Data records:
AGORA 1.03 Aeromonas hydrophila subsp. hydrophila ATCC 7966: Transport, extracellular (part 2 of 2)
Organism: Aeromonas hydrophila subsp. hydrophila ATCC 7966
175 reactions and 160 genes.

82. Glycyl-L-tyrosine transport via ABC system (GLYTYRabc)
   ATP [cytosol] + Glycyl-L-tyrosine [extracellular space] + H2O [cytosol] → ADP [cytosol] + Glycyl-L-tyrosine [cytosol] + H+ [cytosol] + phosphate [cytosol]
   Genes: (g.26547.CDS.3288 or g.26547.CDS.2165) or (g.26547.CDS.3870 or g.26547.CDS.2379) or (g.26547.CDS.2248 or g.26547.CDS.3909) or g.26547.CDS.3515 or (g.26547.CDS.2674 or g.26547.CDS.3527 or g.26547.CDS.2036 or g.26547.CDS.1778 or g.26547.CDS.2153)

83. Glycine Reversible Transport via Proton Symport (GLYt2r)
   Glycine [extracellular space] + H+ [extracellular space] ⇌ Glycine [cytosol] + H+ [cytosol]

84. glutathione transport (GTHRDt2)
   Reduced glutathione [extracellular space] → Reduced glutathione [cytosol]

85. guanine transport in via proton symport (GUAt2)
   Guanine [extracellular space] + H+ [extracellular space] → Guanine [cytosol] + H+ [cytosol]

86. H2O Transport via Diffusion (H2Ot)
   H2O [extracellular space] ⇌ H2O [cytosol]
   Genes: unknown gene

87. h2s transport (diffusion) (H2St)
   Hydrogen sulfide [extracellular space] ⇌ Hydrogen sulfide [cytosol]

88. Hexadecanoate transport via proton symport (HDCAt2)
   H+ [extracellular space] + Hexadecanoate (n-C16:0) [extracellular space] → H+ [cytosol] + Hexadecanoate (n-C16:0) [cytosol]
   Genes: g.26547.CDS.2241 or g.26547.CDS.2648

89. Mercury (Hg+2) ABC transporter (HG2abc)
   ATP [cytosol] + H2O [cytosol] + Hg2+ [cytosol] → ADP [cytosol] + H+ [cytosol] + Hg2+ [extracellular space] + phosphate [cytosol]
   Genes: g.26547.CDS.3597 or g.26547.CDS.310

90. Histamine transport out via proton symport (HISTAt2)
   H+ [cytosol] + histamium [cytosol] → H+ [extracellular space] + histamium [extracellular space]

91. L-histidine transport via ABC system (HISabc), EC 3.6.3.21
   ATP [cytosol] + H2O [cytosol] + L-histidine [extracellular space] → ADP [cytosol] + H+ [cytosol] + L-histidine [cytosol] + phosphate [cytosol]
   Genes: g.26547.CDS.1351

92. Hypoxanthine Transport (HYXNt)
   Hypoxanthine [extracellular space] ⇌ Hypoxanthine [cytosol]
   Genes: g.26547.CDS.670

93. L-isoleucine transport via ABC system (ILEabc)
   ATP [cytosol] + H2O [cytosol] + L-isoleucine [extracellular space] → ADP [cytosol] + H+ [cytosol] + L-isoleucine [cytosol] + phosphate [cytosol]
   Genes: g.26547.CDS.152 or g.26547.CDS.982 or g.26547.CDS.863 or g.26547.CDS.122

94. L-isoleucine reversible transport via proton symport (ILEt2r)
   H+ [extracellular space] + L-isoleucine [extracellular space] ⇌ H+ [cytosol] + L-isoleucine [cytosol]
   Genes: g.26547.CDS.3165 or g.26547.CDS.212 or g.26547.CDS.3585

95. Indole transport via proton symport, reversible (INDOLEt2r)
   H+ [extracellular space] + Indole [extracellular space] ⇌ H+ [cytosol] + Indole [cytosol]

96. L-leucine transport via ABC system (LEUabc)
   ATP [cytosol] + H2O [cytosol] + L-leucine [extracellular space] → ADP [cytosol] + H+ [cytosol] + L-leucine [cytosol] + phosphate [cytosol]
   Genes: g.26547.CDS.152 or g.26547.CDS.982 or g.26547.CDS.863 or g.26547.CDS.122 or g.26547.CDS.637

97. L-leucine reversible transport via proton symport (LEUt2r)
   H+ [extracellular space] + L-leucine [extracellular space] ⇌ H+ [cytosol] + L-leucine [cytosol]
   Genes: g.26547.CDS.212 or g.26547.CDS.3585 or g.26547.CDS.3165

98. L-Lactate Reversible Transport via Proton Symport (L_LACt2r)
   H+ [extracellular space] + (S)-lactate [extracellular space] ⇌ H+ [cytosol] + (S)-lactate [cytosol]
   Genes: g.26547.CDS.2949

◆ **Problem to solve**: Extract from the records above the lines from the one containing "ATP [cytosol] + H2O [cytosol] + Hg2+" to the one containing "Hypoxanthine [extracellular space]", both lines included, exactly as they appear and with nothing else.

◆ **The completed task**:
   ATP [cytosol] + H2O [cytosol] + Hg2+ [cytosol] → ADP [cytosol] + H+ [cytosol] + Hg2+ [extracellular space] + phosphate [cytosol]
   Genes: g.26547.CDS.3597 or g.26547.CDS.310

90. Histamine transport out via proton symport (HISTAt2)
   H+ [cytosol] + histamium [cytosol] → H+ [extracellular space] + histamium [extracellular space]

91. L-histidine transport via ABC system (HISabc), EC 3.6.3.21
   ATP [cytosol] + H2O [cytosol] + L-histidine [extracellular space] → ADP [cytosol] + H+ [cytosol] + L-histidine [cytosol] + phosphate [cytosol]
   Genes: g.26547.CDS.1351

92. Hypoxanthine Transport (HYXNt)
   Hypoxanthine [extracellular space] ⇌ Hypoxanthine [cytosol]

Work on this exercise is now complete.